Read through the data and report every line in which the word "Outer" occurs.

(Records from a dataset)
▼

Cyanoamino acid metabolism - Nocardia sp. CS682
KEGG pathway noz00460
Organism: Nocardia sp. CS682 (Prokaryotes > Bacteria > Actinomycetota > Nocardia)
Class: Metabolism > Metabolism of other amino acids

[Reactions]
  Formamide => Ammonia. Formamide + H2O <=> Formate + Ammonia (R00524, EC 3.5.1.49). Catalysed by formamidase: DMB37_14020.
  alpha-Aminopropiononitrile => Alanine. alpha-Aminopropiononitrile + 2 H2O <=> Alanine + Ammonia (R03542, EC 3.5.5.1). Catalysed by nitrilase: DMB37_12105.
  gamma-Amino-gamma-cyanobutanoate => Glutamate. gamma-Amino-gamma-cyanobutanoate + 2 H2O <=> Glutamate + Ammonia (R01887, EC 3.5.5.1). Catalysed by nitrilase: DMB37_12105.
  L-Asparagine => L-Aspartate. L-Asparagine + H2O <=> L-Aspartate + Ammonia (R00485, EC 3.5.1.1). Catalysed by L-asparaginase: ansB (DMB37_31320).
  3-Cyano-L-alanine => gamma-Glutamyl-beta-cyanoalanine. 3-Cyano-L-alanine + L-Glutamate <=> gamma-Glutamyl-beta-cyanoalanine + H2O (R03970, EC 2.3.2.2). Catalysed by gamma-glutamyltranspeptidase / glutathione hydrolase: DMB37_07115, DMB37_11540, DMB37_28560, DMB37_33400, DMB37_35880.
  3-Aminopropiononitrile => gamma-Glutamyl-beta-aminopropiononitrile. 3-Aminopropiononitrile + L-Glutamate <=> gamma-Glutamyl-beta-aminopropiononitrile + H2O (R03971, EC 2.3.2.2). Catalysed by gamma-glutamyltranspeptidase / glutathione hydrolase: DMB37_07115, DMB37_11540, DMB37_28560, DMB37_33400, DMB37_35880.
  Dhurrin => (S)-4-Hydroxymandelonitrile. Dhurrin + H2O <=> (S)-4-Hydroxymandelonitrile + beta-D-Glucose (R10035, EC 3.2.1.21). Catalysed by beta-glucosidase: DMB37_22700; beta-glucosidase: DMB37_00405, DMB37_04675, DMB37_15270, DMB37_20400, DMB37_28075.
  Glycine <=> L-Serine. 5,10-Methylenetetrahydrofolate + Glycine + H2O <=> Tetrahydrofolate + L-Serine (R00945, EC 2.1.2.1). Catalysed by glycine hydroxymethyltransferase: DMB37_02115, DMB37_14970.
  Prunasin => Mandelonitrile. Prunasin + H2O <=> Mandelonitrile + D-Glucose (R02558, EC 3.2.1.21). Catalysed by beta-glucosidase: DMB37_22700; beta-glucosidase: DMB37_00405, DMB37_04675, DMB37_15270, DMB37_20400, DMB37_28075.
  Amygdalin => Prunasin. Prunasin + D-Glucose <=> Amygdalin + H2O (R02985, EC 3.2.1.21). Catalysed by beta-glucosidase: DMB37_22700; beta-glucosidase: DMB37_00405, DMB37_04675, DMB37_15270, DMB37_20400, DMB37_28075.
  Lotaustralin => (2R)-2-Hydroxy-2-methylbutanenitrile. Lotaustralin + H2O <=> (2R)-2-Hydroxy-2-methylbutanenitrile + beta-D-Glucose (R10039, EC 3.2.1.21). Catalysed by beta-glucosidase: DMB37_22700; beta-glucosidase: DMB37_00405, DMB37_04675, DMB37_15270, DMB37_20400, DMB37_28075.
  Linamarin => Acetone cyanohydrin. Linamarin + H2O <=> Acetone cyanohydrin + beta-D-Glucose (R10040, EC 3.2.1.21). Catalysed by beta-glucosidase: DMB37_22700; beta-glucosidase: DMB37_00405, DMB37_04675, DMB37_15270, DMB37_20400, DMB37_28075.

[Compounds on the map]
Ammonia; Glycine; L-Aspartate; L-Serine; L-Phenylalanine; L-Tyrosine; L-Cysteine; L-Asparagine; L-Valine; Glutamate; L-Isoleucine; Formamide; Mandelonitrile; Prunasin; Hydrogen cyanide; Alanine; Linamarin; 3-Cyano-L-alanine; Acetone cyanohydrin; N-Hydroxy-L-tyrosine; (E)-2-Methylpropanal oxime; (S)-4-Hydroxymandelonitrile; (E)-4-Hydroxyphenylacetaldoxime; Dhurrin; 3-Aminopropiononitrile; gamma-Glutamyl-beta-cyanoalanine; alpha-Aminopropiononitrile; gamma-Amino-gamma-cyanobutanoate; gamma-Glutamyl-beta-aminopropiononitrile; Amygdalin; Lotaustralin; N,N-Dihydroxy-L-tyrosine; Phenylacetonitrile; (Z)-Phenylacetaldehyde oxime; (2R)-2-Hydroxy-2-methylbutanenitrile; (E)-2-Methylbutanal oxime; N-Hydroxy-L-phenylalanine; (E)-Phenylacetaldoxime; N,N-Dihydroxy-L-phenylalanine; N-Hydroxy-L-isoleucine; N,N-Dihydroxy-L-isoleucine; (Z)-2-Methylbutanal oxime; N-Hydroxy-L-valine; N,N-Dihydroxy-L-valine; (Z)-2-Methylpropanal oxime

[Related pathways]
  Alanine, aspartate and glutamate metabolism; Glycine, serine and threonine metabolism; Cysteine and methionine metabolism; Valine, leucine and isoleucine biosynthesis; Tyrosine metabolism; Phenylalanine metabolism; beta-Alanine metabolism; Selenocompound metabolism; D-Amino acid metabolism; Glutathione metabolism; Nitrogen metabolism
EMBL GEMs Blattabacterium cuenoti BPAA: genome-scale metabolic model of Blattabacterium cuenoti BPAA
Built automatically with CarveMe from the RefSeq genome (Machado et al. 2018, PMID 30192979).

The model has 749 reactions, 633 metabolites and 210 genes. Metabolites by compartment: cytosol 472, extracellular space 81, periplasm 80.
The model file names no subsystems; reactions are grouped by the subsystem or pathway that their identifiers have in BiGG, VMH, KEGG or MetaCyc.

Subsystems (reactions, genes):
- Cell Envelope Biosynthesis: 82, 17
- Exchange and demand reactions: 81, 0
- Cofactor and Prosthetic Group Biosynthesis: 66, 35
- Glycerophospholipid metabolism: 52, 5
- Transport, Inner Membrane: 42, 3
- Nucleotide Salvage Pathway: 41, 11
- Transport, Outer Membrane Porin: 40, 1
- Transport: 31, 5
- Transport, extracellular: 23, 3
- Purine and Pyrimidine Biosynthesis: 21, 15
- Tyrosine, Tryptophan, and Phenylalanine Metabolism: 19, 18
- Arginine and proline metabolism: 15, 12
- Cysteine Metabolism: 14, 9
- Alternate Carbon Metabolism: 13, 5
- Inorganic Ion Transport and Metabolism: 13, 2
- Glycolysis / Gluconeogenesis: 13, 13
- Methionine Metabolism: 12, 3
- Threonine and Lysine Metabolism: 12, 10
- Reactions with no subsystem: 11, 3
- Valine, leucine, and isoleucine metabolism: 10, 6
- Citric Acid Cycle: 10, 12
- Histidine metabolism: 10, 8
- Membrane Lipid Metabolism: 9, 5
- Folate Metabolism: 9, 5
- Pentose phosphate pathway: 7, 6
- Lysine metabolism: 6, 2
- Oxidative Phosphorylation: 6, 3
- Aromatic Compound degradation: 5, 0
- Transport, Outer Membrane: 4, 1
- Anaplerotic Reactions: 4, 4
- Riboflavin metabolism: 3, 3
- Murein Recycling: 3, 3
- Alanine and Aspartate Metabolism: 3, 2
- Sterol Biosynthesis: 3, 1
- Amino acids and related molecules: 3, 3
- Murein Biosynthesis: 3, 3
- Pyruvate metabolism: 2, 0
- Nucleotide Metabolism: 2, 2
- Nucleotides: 2, 1
- TCA cycle: 2, 1
- Polyprenyl Metabolism: 2, 1
- Fatty Acid Metabolism: 2, 0
- Central Metabolism: 2, 4
- Glutamate metabolism: 2, 1
- Nitrogen metabolism: 2, 1
- Energy Metabolism: 2, 0
- NAD Metabolism: 2, 2
- Biomass and maintenance functions: 2, 2
- Amino Acid Metabolism: 2, 0
- Glycine and Serine Metabolism: 2, 2
- 2PG transport: 1, 0
- Ubiquinone and other terpenoid-quinone biosynthesis: 1, 1
- Vitamins and Cofactor Biosynthesis: 1, 0
- IMP Biosynthesis: 1, 1
- Stickland Reaction: 1, 0
- Phenylalanine, tyrosine and tryptophan biosynthesis: 1, 2
- Purine metabolism: 1, 0
- Folate biosynthesis: 1, 1
- Galactose metabolism: 1, 0
- Glycine, serine and threonine metabolism: 1, 0
- One carbon pool by folate: 1, 2
- Butanoate metabolism: 1, 0
- Pyrimidine metabolism: 1, 0
- Nicotinate and nicotinamide metabolism: 1, 1
- Other: 1, 0
- Nitrite metabolism: 1, 1
- Photorespiration/Glyoxylate Degredation: 1, 0
- Nucleotides and nucleic acids: 1, 1
- Vitamin B6 metabolism: 1, 1
- Pyridoxine Metabolism: 1, 1
- Pentose and glucuronate interconversions: 1, 0
- Phosphate and sulfur: 1, 1

Biomass reaction Biomass reaction: 0.000215957 10-Formyltetrahydrofolate + 0.497466 L-Alanine + 0.000215957 S-Adenosyl-L-methionine + 0.286451 L-Arginine + 0.233442 L-Asparagine + 0.233442 L-Aspartate + 52.4155 ATP + 0.00504062 Calcium + 0.00504062 Chloride + 0.000557809 Coenzyme A + 9.68419e-05 Co2+ + 0.129292 CTP + 0.000686609 Cu2+ + 0.0886878 L-Cysteine + 0.0253397 DATP + 0.0261638 DCTP + 0.0261638 DGTP + 0.0253397 DTTP + 0.000215957 Flavin adenine dinucleotide oxidized + 0.00650293 Fe2+ + 0.00756142 Fe3+ + 0.254849 L-Glutamine + 0.254849 L-Glutamate + 0.59329 Glycine + 0.208303 GTP + 47.0666 H2O + 0.0917461 L-Histidine + 0.281354 L-Isoleucine + 0.189029 Potassium + 0.436303 L-Leucine + 0.332324 L-Lysine + 0.148832 L-Methionine + 0.00840103 Magnesium + 0.000215957 5,10-Methylenetetrahydrofolate + 0.000669178 Mn2+ + 9.68419e-05 Menaquinol 8 + 0.00177318 Nicotinamide adenine dinucleotide + 0.000432883 Nicotinamide adenine dinucleotide phosphate + 0.179414 L-Phenylalanine + 0.214074 L-Proline + 0.000215957 Pyridoxal 5'-phosphate + 0.000215957 Riboflavin + 0.208977 L-Serine + 0.004201 Sulfate + 0.000215957 5,6,7,8-Tetrahydrofolate + 0.000215957 Thiamine diphosphate + 0.245675 L-Threonine + 0.0550478 L-Tryptophan + 0.133541 L-Tyrosine + 0.0968419 Undecaprenyl-diphospho-N-acetylmuramoyl-(N-acetylglucosamine)-L-ala-D-glu-meso-2,6-diaminopimeloyl-D-ala-D-ala + 0.139553 UTP + 0.409798 L-Valine + 0.000330231 Zinc => 52.2462 ADP + 52.2462 H+ + 52.242 Phosphate + 0.749462 Diphosphate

▲

» TASK RESPONSE
- Transport, Outer Membrane Porin: 40, 1
- Transport, Outer Membrane: 4, 1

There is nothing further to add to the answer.